William was furious when aides snubbed Kate’s mum
WHILE Prince Charles’s relationship with his parents was set in a permanent frost, his connection with his sons was almost as uneasy. One of his most painful recollections was of a visit to Kensington Palace while Diana was alive, and the boys were still small. As soon as Harry saw his father, he ran towards him — then suddenly stopped short.
‘Mummy says I mustn’t,’ he cried, just as Charles was about to hug him.
There was only one conclusion to be drawn: Diana had poisoned the boys’ minds towards their father.
After her death, the brothers had to cope with a continuing onslaught of public revelations about their parents’ adulterous relationships. Grieving for his mother, William would say, was especially difficult because ‘it was so raw’, and there was minimal privacy.
And then there was Camilla. Charles’s relationship with his sons certainly wasn’t helped by her presence — which was a constant reminder of their mother’s torment.
For months, staff at Clarence House noticed that William and Harry entered the building through the servants’ quarters, in order to avoid both their father and Camilla.
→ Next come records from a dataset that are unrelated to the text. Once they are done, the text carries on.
Column: 42003_2022_4093_MOESM3_ESM.csv--Zhang2019_CD1C-CD141-_dendritic_cell
Caption: efforts, we performed DE analysis on the eight public scRNA-seq datasets presented in Table **1**  Supplementary Data 1
Genes (314): ABCC3 ABHD3 ABI3 ACOT9 AGTRAP AIF1 ALDH3B1 ALOX5 AMPD2 AP2A1 APOBEC3A APOL6 ARAP1 ARAP2 ARHGEF3 ARL4A ARRB1 ARRB2 ARRDC3 ASAH1 ATP1B3 BACH1 BCL2A1 BID BIN2 BLOC1S3 BLVRA C3AR1 C5AR1 CABP4 CALML4 CAMK1 CAMKK2 CASP1 CASP4 CCM2 CCPG1 CD244 CD300A CD300E CD300LF CD52 CD68 CD79B CDC42EP3 CDH23 CDKN1C CFD CHST15 CKB CLEC12A CLEC4F CLEC7A CMTM7 CNIH4 CORO2A CPPED1 CSF1R CSGALNACT2 CSK CTSS CX3CR1 CXCL16 CYTIP DDX60 DDX60L DENND3 DENND5A DMXL2 DNAJB1 DNASE2 DOK2 DOK3 DPEP2 DRAP1 DUSP1 DUSP6 EHD1 ERICH1 EVL FAM110A FCAR FCGR2A FCGR2C FCGR3A FCGR3B FCN1 FGD3 FGD4 FGR FLNA FOXO1 FPR1 FTH1 FTL GBP1 GBP2 GBP4 GBP5 GIMAP1 GIMAP2 GIMAP4 GIMAP7 GLUL GNG2 GNS GPBAR1 GPR155 GRAMD1A HCK HEG1 HK1 HK3 HLA-E HMOX1 HSBP1 HYCC1 ICAM2 ICAM4 IFI30 IFI6 IFIT2 IFIT3 IFITM1 IFITM2 IFITM3 IFNGR2 IL12RB1 IMPDH1 INSIG1 IRAK3 IRF1 ISG15 ITGAL ITGB1 ITM2B KDM1B KIAA0513 KLF11 KLF3 KSR1 L1TD1 LCP2 LGALS3 LILRA2 LILRA5 LILRA6 LILRB1 LILRB2 LIMS1 LRP1 LRRC25 LST1 LTA4H LY6E LYN LYST MAFB MAGED2 MAP3K1 MARCKS MBD2 MCTP1 MEFV MPP1 MS4A4A MS4A7 MSN MT2A MTSS1 MXD3 MYO1G MYOF NAAA NADK NAMPT NAP1L1 NBEAL2 NCF2 NDUFB3 NECAP2 NFAM1 NFKBIZ NINJ1 NLRP1 NPL NR4A1 NUDT16 OAS1 P2RX1 P2RY13 PAG1 PDLIM5 PDP1 PECAM1 PELI1 PHTF2 PIEZO1 PIK3AP1 PIK3IP1 PILRA PITPNM1 PLEKHO2 PLIN2 PLXNC1 PNPLA6 POU2F2 PPM1F PRAM1 PSAP PSTPIP2 PTGER2 PTGER4 PTP4A3 PTPN13 PTPN6 PTPRC PYGL RAB10 RAB24 RAB37 RAB3D RALB RAP1B RAP1GAP2 RASGRP4 RELT RHOC RIGI RNF144B RNF149 RXRA S100A11 S100A4 SAMSN1 SASH1 SAT1 SCIMP SCPEP1 SDCBP SERPINA1 SGPL1 SH2D1B SH3BP2 SIDT2 SIGLEC10 SIRPB1 SIRPB2 SLA SLC11A1 SLC2A6 SLC31A2 SLC44A2 SLC7A7 SMAP2 SNX18 SOD2 SPN SSH2 STK10 STK38 STX11 STXBP2 SULT1A1 SVIL SWAP70 SYTL1 TAGLN TBC1D8 TBCD TBXAS1 TCF7L2 TCIRG1 TESC TIAM1 TIMP1 TKT TLE4 TLR2 TLR4 TMBIM1 TMC6 TMEM11 TMEM134 TMEM154 TMEM176B TMPO TMTC1 TNFRSF14 TNFRSF1B TNFSF10 TSC22D3 TSPAN14 TSPAN32 TTYH3 TUBA1A TXNIP TYMP TYROBP UBXN11 UNC13D UPP1 VAMP5 VASP VMP1 VPS53 WARS1 WDFY1 WDR11 WSB1 YPEL2 ZEB2 ZFAND5 ZNFX1

Column: 42003_2022_4093_MOESM3_ESM.csv--Zhang2019_AXL_SIGLEC6_dendritic_cell
Caption: efforts, we performed DE analysis on the eight public scRNA-seq datasets presented in Table **1**  Supplementary Data 1
Genes (79): ACP3 ADAM33 ALDH2 APEX1 ARHGAP18 ATF5 ATP2B4 AXL BAIAP2 BHLHE40 BIN1 CCND3 CD22 CD300LB CD300LG CD5 CD72 CDH1 CDKN1A CEP95 COQ7 CTSW CX3CR1 CXCR2 DAB2 DPYSL2 ENTPD7 GNAQ GPR146 HIP1 IRF4 KLF12 KLF4 LAX1 LGMN LTK MECR MED12L MGLL MRPS6 MYH11 MYO1E NDRG1 NIBAN1 PIM2 PLAAT3 PLAC8 PPP1R14A PTGDS RAD1 RBL1 RNASEL RNF141 RUNX2 S100A10 SCN9A SIGLEC1 SIGLEC6 SLC20A1 SLC35H1 SLC41A2 SLC4A3 SNRNP25 SOX4 SP4 STX18 SUCLA2 SUSD1 TBC1D9 THBD TNFSF12 TNNI2 TSEN54 TXN UPK3A USF2 VASH1 ZEB1 ZNF789

Column: 42003_2022_4093_MOESM3_ESM.csv--Zhang2019_Primitive_vesicle_cell
Caption: efforts, we performed DE analysis on the eight public scRNA-seq datasets presented in Table **1**  Supplementary Data 1
Genes (8): CAMK2A DACH2 DSC1 KIRREL2 KREMEN2 RFPL1 RSPO1 WFIKKN1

In the opinion of some of his staff, Charles’s lifestyle had blinded him to his sons’ personal troubles, and he was largely unaware of their coolness towards his mistress.
Harry was the more worrying. Ever since his confession to smoking cannabis at Highgrove as a teenager, Charles had struggled to control him.
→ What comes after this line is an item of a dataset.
Paper: PMC7776777
Gene lists read by software from the paper's tables and supplementary files (Rummagene). Names were converted to human gene symbols, whatever the organism studied; row order is not kept.

Column: pnas.2007029117.sd01.xlsx-Table_S4-NatureServe_ROUNDED_G_RANK
Genes (9): CLEC3B GPANK1 TNR C6orf47 PRB3 CD4 SLC25A5 CASP4 BAG6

Paparazzi had sold photographs of Harry emerging bedraggled with a topless model from Boujis nightclub in South Kensington; then chasing Chelsy Davy, his Zimbabwean girlfriend, across Africa; and misbehaving at endless parties.
As William grew up, it became clear that he too was a very different royal from his father. Since leaving university, he had neither shared his father’s interests nor offered to continue his charities. Specifically, he refused involvement in The Prince’s Trust.
After his own marriage, William chose to retreat with Kate to Norfolk, where they could preserve their privacy. They also preferred to spend Christmas with her parents rather than at Sandringham with the other royals.
The distance between Highgrove and Norfolk isolated the Prince from his grandchildren, and allowed Kate’s mother, Carole Middleton, to take charge.
Charles began to fear that he was being usurped by the Middletons, and several of the Queen’s courtiers picked up on this. As a consequence, they decided to ignore Carole Middleton on social occasions.
This so infuriated William that he consulted with his grandmother. To counter the hurtful snubs against Carole Middleton, the Queen then made a point of inviting a TV cameraman to film her driving the former air hostess around the Balmoral estate.
Meanwhile, Charles had decided, as neither of the boys showed any interest in classical music, he’d invite Kate to her first opera — Bellini’s La Sonnambula (The Sleepwalker) at Covent Garden.
It should have been a wonderful night out. As usual, Michael Fawcett had organised for dinner to be sent from Clarence House and served in the Royal Box during the interval on Charles’s personal china, using his personal silver cutlery.
Sadly, however, even the Prince had to admit the production was ‘awful’, and his hope that Kate might be converted to classical music was lost. Like William, she preferred Phantom Of The Opera. Once she’d married William, Charles grew worried that the public’s attention was switching to them.
To his disappointment, the Canadian government had asked for his proposed tour of the country to be delayed, so that his son and new daughter-in-law could visit first.
For her part, Camilla was unconcerned about Kate taking the limelight.
‘She didn’t give a damn,’ noted Robert Higdon, the chief executive of Charles’s charity foundation in America. ‘[But] Charles saw Kate and William as the new stars and feared he’d be in trouble.’
Camilla also dismissed the presumption that Kate would be the first commoner Queen.
‘That’ll be me,’ she’d say with a laugh.